GStreamer Test Patterns

Pattern	Pattern

Send Images as videos

• Use pattern_gen.c file to generate all 24 built-in patterns of videotestsrc. Save the images as pattern-%02d.png.
• To generate all 24 patterns use the following shell commands:

# compile source code
$ gcc pattern_gen.c -o pattern_gen `pkg-config --cflags --libs gstreamer-1.0`

# For generating all pattern
$ for i in {0..24}; do ./pattern_gen $i; done

• To continuously show these images as video

gst-launch-1.0 multifilesrc location="pattern-%02d.png" loop=true \
! decodebin \
! videoconvert \
! ximagesink

• To send the images only once use num-buffers=24

gst-launch-1.0 multifilesrc location="pattern-%02d.png" loop=true num-buffers=24 \
! decodebin \
! videoconvert \
! ximagesink

• To send the images on a UDP port.
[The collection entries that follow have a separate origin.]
AGORA2 Staphylococcus aureus M0239: Folate metabolism
Organism: Staphylococcus aureus M0239
24 reactions and 18 genes.

1. 4-amino-4-deoxychorismate synthase (ADCS), EC 2.6.1.85
   chorismate + L-glutamine => 4-amino-4-deoxychorismate + L-glutamate  (cytosol)
   Genes: 1157018.3.201_21.peg or 1157018.3.202_22.peg

2. 4-aminobenzoate synthase (ADCL), EC 4.1.3.38
   4-amino-4-deoxychorismate => 4-Aminobenzoate + H+ + Pyruvate  (cytosol)
   Genes: 1157018.3.203.peg

3. dihydropteroate synthase (DHPS), EC 2.5.1.15
   2-Amino-4-hydroxy-6-hydroxymethyl-7,8-dihydropteridine + 4-Aminobenzoate => Dihydropteroate + H2O  (cytosol)
   Genes: SY7_RS16640

4. dihydrofolate synthase (DHFS), EC 6.3.2.12
   ATP + Dihydropteroate + L-glutamate => ADP + 7,8-Dihydrofolate + H+ + phosphate  (cytosol)
   Genes: 1157018.3.1056_11_19.peg

5. dihydrofolate reductase (DHFOR2), EC 1.5.1.3
   7,8-Dihydrofolate + NADP+ <=> Folate + NADPH  (cytosol)
   Genes: SY7_RS08110

6. Dihydrofolate Reductase (DHFR), EC 1.5.1.3
   7,8-Dihydrofolate + H+ + NADPH <=> NADP+ + 5,6,7,8-Tetrahydrofolate  (cytosol)
   Genes: 1157018.3.827_12.peg

7. TetrahydrofolateL-glutamate gamma-ligase (ADP-forming) (FPGS_tm), EC 6.3.2.17
   ATP + L-glutamate + 5,6,7,8-Tetrahydrofolate => ADP + H+ + phosphate + Tetrahydrofolyl-[Glu](2)  (cytosol)
   Genes: 1157018.3.1056_11_19.peg

8. Formate-Tetrahydrofolate Ligase (FTHFL), EC 6.3.2.17
   ATP + Formate + 5,6,7,8-Tetrahydrofolate => 10-Formyltetrahydrofolate + ADP + phosphate  (cytosol)
   Genes: SY7_RS09540

9. Folylpolyglutamate Synthetase (10Fthf) (FPGS7), EC 6.3.2.17
   10-Formyltetrahydrofolate + ATP + 4 L-glutamate => 10-formyltetrahydrofolate-[Glu](5) + ADP + 3 H2O + H+ + phosphate  (cytosol)
   Genes: SY7_RS09205 and SY7_RS09205

10. Methenyltetrahydrofolate Cyclohydrolase (MTHFC), EC 3.5.4.9
   H2O + 5,10-Methenyltetrahydrofolate <=> 10-Formyltetrahydrofolate + H+  (cytosol)
   Genes: SY7_RS09540 or (SY7_RS06280 and SY7_RS06280)

11. dihydropteroate synthase (FOLD3), EC 2.5.1.15
   2-Amino-4-hydroxy-6-hydroxymethyl-7,8-dihydropteridine diphosphate + 4-Aminobenzoate => Dihydropteroate + Diphosphate  (cytosol)
   Genes: 1157018.3.2527.peg

12. alkaline phosphatase (Dihydroneopterin) (AKP1), EC 3.1.3.1
   7,8-dihydroneopterin 3-triphosphate(4-) + 3 H2O => Dihydroneopterin + 2 H+ + 3 phosphate  (cytosol)
   Genes: SY7_RS13945

13. dihydroneopterin aldolase (DHNPA), EC 4.1.2.25
   Dihydroneopterin => 2-Amino-4-hydroxy-6-hydroxymethyl-7,8-dihydropteridine + glycolaldehyde  (cytosol)
   Genes: 1157018.3.2528_7.peg

14. 2-amino-4-hydroxy-6-hydroxymethyldihydropteridine diphosphokinase (HPPK), EC 2.7.6.3
   2-Amino-4-hydroxy-6-hydroxymethyl-7,8-dihydropteridine + ATP => 2-Amino-4-hydroxy-6-hydroxymethyl-7,8-dihydropteridine diphosphate + AMP + H+  (cytosol)
   Genes: 1157018.3.2529.peg

15. Meso-diaminopimelate D-dehydrogenase (DAPMDH), EC 1.4.1.16
   meso-2,6-Diaminoheptanedioate + H2O + NADP+ <=> H+ + L-2-Amino-6-oxopimelate + NADPH + Ammonium  (cytosol)
   Genes: 1157018.3.801.peg

16. Dihydroneopterin triphosphate pyrophosphatase (DNTPPA), EC 3.6.1.-
   7,8-dihydroneopterin 3-triphosphate(4-) + H2O => Dihydroneopterin monophosphate + H+ + Diphosphate  (cytosol)

17. Dihydroneopterin monophosphate dephosphorylase (DNMPPA), EC 3.6.1.-
   Dihydroneopterin monophosphate + H2O => Dihydroneopterin + phosphate  (cytosol)

18. 5-Formethyltetrahydrofolate Cyclo-Ligase (FTHFCL), EC 6.3.3.2
   5-formyltetrahydrofolate(2-) + ATP => ADP + 5,10-Methenyltetrahydrofolate + phosphate  (cytosol)
   Genes: SY7_RS08705

19. Methylenetetrahydrofolate Dehydrogenase (NADP) (MTHFD), EC 1.5.1.5
   5,10-Methylenetetrahydrofolate + NADP+ <=> 5,10-Methenyltetrahydrofolate + NADPH  (cytosol)
   Genes: SY7_RS06280 and SY7_RS06280

20. methylenetetrahydrofolate reductase NADPH2 (METFR), EC 1.5.1.20
   5-Methyltetrahydrofolate + NADP+ <=> 2 H+ + 5,10-Methylenetetrahydrofolate + NADPH  (cytosol)
   Genes: SY7_RS15895

21. GTP 7, 8-8, 9-Dihydrolase (r0120), EC 3.5.4.16
   GTP + H2O => Formamidopyrimidine nucleoside triphosphate  (cytosol)
   Genes: SY7_RS04260

22. Formamidopyrimidine Nucleoside Triphosphate 7, 8-8, 9-Dihydrolase (r0775), EC 3.5.4.16
   Formamidopyrimidine nucleoside triphosphate + H2O => 2,5-Diaminopyrimidine nucleoside triphosphate + Formate + H+  (cytosol)
   Genes: SY7_RS04260

23. GTP 7, 8-8, 9-Dihydrolase (r0777), EC 3.5.4.16
   2,5-Diaminopyrimidine nucleoside triphosphate => 2,5-Diamino-6-(5-triphosphoryl-3,4-trihydroxy-2-oxopentyl)- amino-4-oxopyrimidine  (cytosol)
   Genes: SY7_RS04260

24. 2-Amino-4-Hydroxy-6- (Erythro-1, 2, 3-Trihydroxypropyl) Dihydropteridine Triphosphate 7, 8-8, 9-Dihydrolase (r0708), EC 3.5.4.16
   7,8-dihydroneopterin 3-triphosphate(4-) + H2O => 2,5-Diamino-6-(5-triphosphoryl-3,4-trihydroxy-2-oxopentyl)- amino-4-oxopyrimidine  (cytosol)
   Genes: SY7_RS04260

Genes: 1157018.3.203.peg, 1157018.3.201_21.peg, 1157018.3.202_22.peg, SY7_RS13945, 1157018.3.801.peg, SY7_RS08110, 1157018.3.827_12.peg, 1157018.3.1056_11_19.peg, 1157018.3.2528_7.peg, SY7_RS16640, 1157018.3.2527.peg, SY7_RS09205, SY7_RS08705, SY7_RS09540, 1157018.3.2529.peg, SY7_RS15895, SY7_RS06280, SY7_RS04260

Since we are sending raw video over UDP, it will cause following error "Attempting to send a UDP packets larger than maximum size (307200 > 65507)". We need to encript the video for sending over UDP port.

gst-launch-1.0 multifilesrc location="pattern-%02d.png" loop=true \
! decodebin \
! videoconvert \
! videorate \
! video/x-raw,framerate=4/1 \
! udpsink host=127.0.0.1 port=6000

gst-launch-1.0 multifilesrc location="pattern-%02d.png" loop=true \
! decodebin \
! videoconvert \
! videorate \
! video/x-raw,framerate=4/1 \
! x264enc \
! h264parse \
! rtph264pay \
! udpsink host=127.0.0.1 port=6000

# Use agingtv module with webcam
gst-launch-1.0 -vvv v4l2src device=/dev/video0 \
! videoconvert \
! video/x-raw,width=640,heigh=480  \
! agingtv dusts=false \
! ximagesink

• send video test src as RPT and receive it

# sender pipeline
gst-launch-1.0 -v videotestsrc \
! video/x-raw,width=1024,height=768,framerate=30/1 \
! timeoverlay halignment=center valignment=bottom  shaded-background=true font-desc="Sans, 24" \
! videoscale \
! videoconvert \
! x264enc \
! rtph264pay \
! udpsink host=127.0.0.1 port=5000

# receiver pipeline
gst-launch-1.0 -v udpsrc port=5000 \
caps = "application/x-rtp, media=(string)video, clock-rate=(int)90000, encoding-name=(string)H264, payload=(int)96" \
! rtph264depay \
! decodebin \
! videoconvert \
! autovideosink

• Installing v4l2-utils

$ sudo apt install v4l-utils
$ v4l2-ctl --info -d /dev/video1 --list-formats

• Record webcam to a file

# -e is important because after press ctrl-c the pipeline will not just stop but is being
# properly shut down by sending an EOS signal through the pipeline.
$ gst-launch-1.0 -e v4l2src device=/dev/video0 \
! videoconvert \
! x264enc \
! "video/x-h264,stream-format=(string)byte-stream"  \
! h264parse \
! qtmux \
! filesink location=test.mp4 sync=false

# Play RTSP stream
$ gst-launch-1.0 rtspsrc location=rtsp://smartlink.local:8554/camera/0 \
! rtph264depay \
! avdec_h264 \
! autovideosink sync=false

# for RTSP stream
$ gst-launch-1.0 rtspsrc location=rtsp://192.168.168.102:8554/camera/0 \
! rtph264depay \
! h264parse \
! mp4mux \
! filesink location=flight_video1.mp4

• FFmpeg is a command line application which consists of a library of free / open source software. Includes libavcodec, a library for audio/video codecs used by several other projects, and libavformat, a library for audio/video container mux and demux container. The project name comes from the MPEG standard video group, append “FF” for “fast forward”.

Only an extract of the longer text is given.